Lolli’s visual approach is understated and unobtrusive – allowing the dialogue to roll in a naturalistic, true-to-life vein – and punctuates scenes with extensive close-ups. The pay-off is particularly high in the middle of the film, when Silvia’s desire to enjoy her mother’s last days to the fullest and to surround her with loving, nurturing care clashes with her own inability to ignore the signs of her mother’s agony.
It’s here that little Antonio plays a crucial role: the boy, with his surprisingly pensive face, adds variety to individual scenes. When, early in the film, Leticia returns from yet another round of chemo and barely makes it up the stairs, she nevertheless re-emerges from her bedroom to go out trick-or-treating. Thus Antonio’s flittering, fidgety, warm presence, as well as his knowing face and final angry outburst, gives welcome breathing room to a story that otherwise could have seemed merciless, and mirthless.

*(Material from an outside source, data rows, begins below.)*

EOMES
Homo sapiens, Harmonizome dataset LINCS L1000 CMAP CRISPR Knockout Consensus Signatures

eomesodermin. This gene belongs to the TBR1 (T-box brain protein 1) sub-family of T-box genes that share the common DNA-binding T-box domain. The encoded protein is a transcription factor which is crucial for embryonic development of mesoderm and the central nervous system in vertebrates. The protein may also be necessary for the differentiation of effector CD8+ T cells which are involved in defense against viral infections. A similar gene disrupted in mice is shown to be essential during trophoblast development and gastrulation. Alternative splicing results in multiple transcript variants. [provided by RefSeq, May 2013] (NCBI Entrez Gene Database, 8320)

Link: https://ncbi.nlm.nih.gov/gene/8320
Set type: gene perturbation
Association: gene-gene associations by differential expression of gene A following perturbation of gene B
Measurement: gene expression by L1000 assay

Increased expression (249):
SSBP2, TM4SF1, BIK, MAGEA3, CXCL8, KRT7, GOLGA8A, ARL4A, LAMC2, HSPA1A, EIF5, AMIGO2, ADO, RELB, PLAAT3, CD55, GALNT7, MAF, S100A10, CD163, KRT19, ITGAV, ASNS, LSM5, DUSP10,
MRPS30, EIF2S3, CMAHP, PFDN4, LY96, ABCG1, CDKN1A, CD14, AMH, KLHL24, ARHGEF3, NEAT1, IMPA1, DEPTOR, PIR, GPRC5A, INPP4B, PMP22, TXLNA, SLC30A1, TIPARP, TGFBI, BHLHE41, RIN2, MAPK6,
DPYD, DDX3X, SPATS2L, CTTN, LXN, GNAS, RPS27L, REEP5, CCL18, MEX3C, FN1, ANXA1, KYNU, LTBP2, SLC20A1, CTSH, EGR2, DCLK1, DACT1, MXRA5, ALOX5, C1QB, SC5D, CHAC1, SMC1A,
SIK1, MAGEA12, GCH1, LBH, GALNT2, ELF1, XIC, THBS2, LAMB3, MAP7, GALNT3, MS4A6A, TCIM, TNFRSF10B, TACSTD2, GIMAP6, ARMCX6, KRT18, ST6GALNAC2, EFNA1, DOCK9, CCL13, CXCL13, GSR, AKR1C3,
SLC7A11, FUCA1, SMPDL3A, PICALM, ISG20, SOX4, PLXDC1, ARMCX3, HSPA6, PLAU, VPS13B, GALC, MS4A4A, ALDH1A1, EPS8, PSEN1, H2AC6, MORC4, BCL10, GPX2, PHLDA2, ITGB4, HOXB7, GSN, JUNB,
MAFB, EMP1, POU2AF1, LIMK2, TUFT1, KDM6A, DNAJB2, PLTP, IFI27, RIT1, CRIP1, ZMAT3, SDCBP, WDR7, FCGR2A, STC1, STAMBP, RNF6, BAZ2B, SLC12A2, ADAMTS1, POLDIP2, SMAD2, CHPT1, SH3TC1,
LMBRD1, TPD52L1, RMDN1, MIR22HG, SCG5, PELO, LEF1, F13A1, BRD2, SPATA20, PTHLH, PLK2, UQCRH, TSC22D1, EGR1, HDAC9, RAB9A, ICA1, OSBPL1A, RRS1, LUM, CPD, JMJD1C, ANOS1, TPK1,
GBP2, VSIG4, LDLRAD4, TAGLN2, SLC7A7, SLC39A4, GLRX, NEU1, SUSD6, AKAP8, SYNJ2, TOB1, TPRKB, CXCL5, DNAJC12, RFK, YWHAB, ENTPD4, INHBA, ITM2A, HNMT, GADD45A, H2BC5, SLC19A2, TARS1,
ATP5F1E, INPP1, AHR, MOB4, C3orf52, SERPINI1, PDLIM4, ASPH, HERPUD1, S100P, IFT20, TNFAIP3, ATF3, EPCAM, TAX1BP3, VAMP8, TPST2, DUSP6, ADRB2, DCN, IGF1R, OFD1, PSMB4, SLC38A6, RBM7,
DCTN6, MGAT2, MYO1B, IKBKE, CHMP2B, TWF1, COX7A1, USP9X, VAMP4, SLC35A3, OGT, RGS2, WSB2, EVI2A, LY75, PHYH, ODC1, CKS2, GPATCH2, PERP, PDCD10, NPL, SERPINE1, ZRSR2

Decreased expression (250):
NFATC3, DNAJA3, EIF1AY, CRABP2, FXYD6, FGFR3, MYBL1, MYBL2, SFRP1, MEIS2, KDM5D, ARG1, SPARCL1, ADH1B, IFITM2, BANK1, CXCL14, BIRC5, AURKB, CXCL12, SNAP25, IMPA2, GLO1, FAIM, PDZK1,
IDH2, STK10, AZGP1, ASF1B, LIG1, FOXM1, PRKACA, FGFR1, TIMM17B, SDC1, IFITM1, CRABP1, C7, FUS, PIMREG, KRT1, ASCL1, IFRD2, DES, CCNF, FASN, HERC5, GMPR, CACNA2D2, DLK1,
P3H2, CD74, PCSK1N, FHL1, HBB, KRT2, PAFAH1B3, KIF20A, SLC2A4RG, DSG1, IFITM3, RPS4Y1, CDC20, ACADVL, RAPSN, ANXA6, SIRT3, OLFM1, CELSR2, TROAP, TTC39A, BCHE, RNASEH2A, SPINK5, FBXO11,
MBOAT7, MCM2, S100A7, TMED9, USP13, DDX3Y, NRGN, LTF, DCXR, COL1A2, PTCH1, CAV1, PRG2, OPHN1, DENND2B, ISYNA1, CDCA3, BCL11A, LMNB2, TLCD3A, SCGB1D2, ALDOA, EMP2, PEG3, ACAT2,
ASPM, CRYBG1, EPHB4, CTDNEP1, TGFB1, H1-10, NCAPD3, SLC35E2B, PXMP2, TMEM38B, NBEAL2, BEX1, CEACAM8, CIT, TYRO3, HNRNPA3, RXRA, PCK1, KLK5, PRRC2A, CES1, SRC, COL4A3, TARP, CALML5,
PPP1R1A, LORICRIN, TNNT1, GNAI1, DEFA4, HELLS, TECR, KLHDC3, DCHS1, CEACAM1, PLEKHO1, FHOD3, KAZN, CLIC3, MMP9, CRCT1, GINS1, PSRC1, SNRPA, NHERF1, SLURP1, PXDN, NME4, DIRAS3, NPTX2,
TMSB15A, LCP1, TNNI2, HYOU1, PLEK, CAMP, PTOV1, RUVBL1, SERPINB8, CYP27A1, BPI, IPO9, TK1, GSTA1, YKT6, GATM, NKG7, SHMT1, TELO2, PTGER3, NEIL3, P4HB, FABP7, GTSE1, CHKB,
DLGAP5, ACP3, AOX1, TRIP6, RNF167, OASL, IGFBP2, GPC1, EEF1A2, RAB3B, LAMP5, HPD, CA2, NSD2, DHCR24, CCL5, GNB2, NT5DC2, BCKDK, PGC, SLC25A11, COQ2, TULP3, ECI1, ESPL1,
GNAL, SUB1, TP53, OIP5, NR5A1, PAH, AKR7A3, CD300A, B4GALT2, NDUFA7, CDCA4, SPARC, ECH1, KIF15, ICMT, FCN1, CSNK2B, LSP1, AGTR1, FBL, TCAP, SEPTIN10, PLIN2, FXYD2, EIF4EBP1,
DSC1, ILF3, PEX6, IRF8, PKMYT1, WRAP53, CARHSP1, GFRA1, APMAP, DCTD, AQP9, CLDN3, PDE4B, FSTL1, CRYM, RPS6KA1, AMPD1, PGAM1, TMT1A, RAD54B, HNRNPAB, SNCA, SLC22A17, GYPC, SF3B3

One must also give credit to Lolli for turning a title as prosaic as ‘litigator’ into something more fluid and imbued with feeling. The word references, quite obviously, the mother and daughter’s careers, as well as their unique sense of justice, but it also alludes to their fiercely confrontational, combative mother-daughter relationship, in which love, honesty and competitiveness mix dangerously. I would also like to think that ‘litigator,’ in its softer permutation, is linked to another word, ‘mitigate’, and that it’s this connection that ultimately drives Lolli’s film: a deep belief that despite all the heartaches, the balance of life somehow leans towards hope – a grace given these characters in the form of small, fleeting yet meaningful acts of love.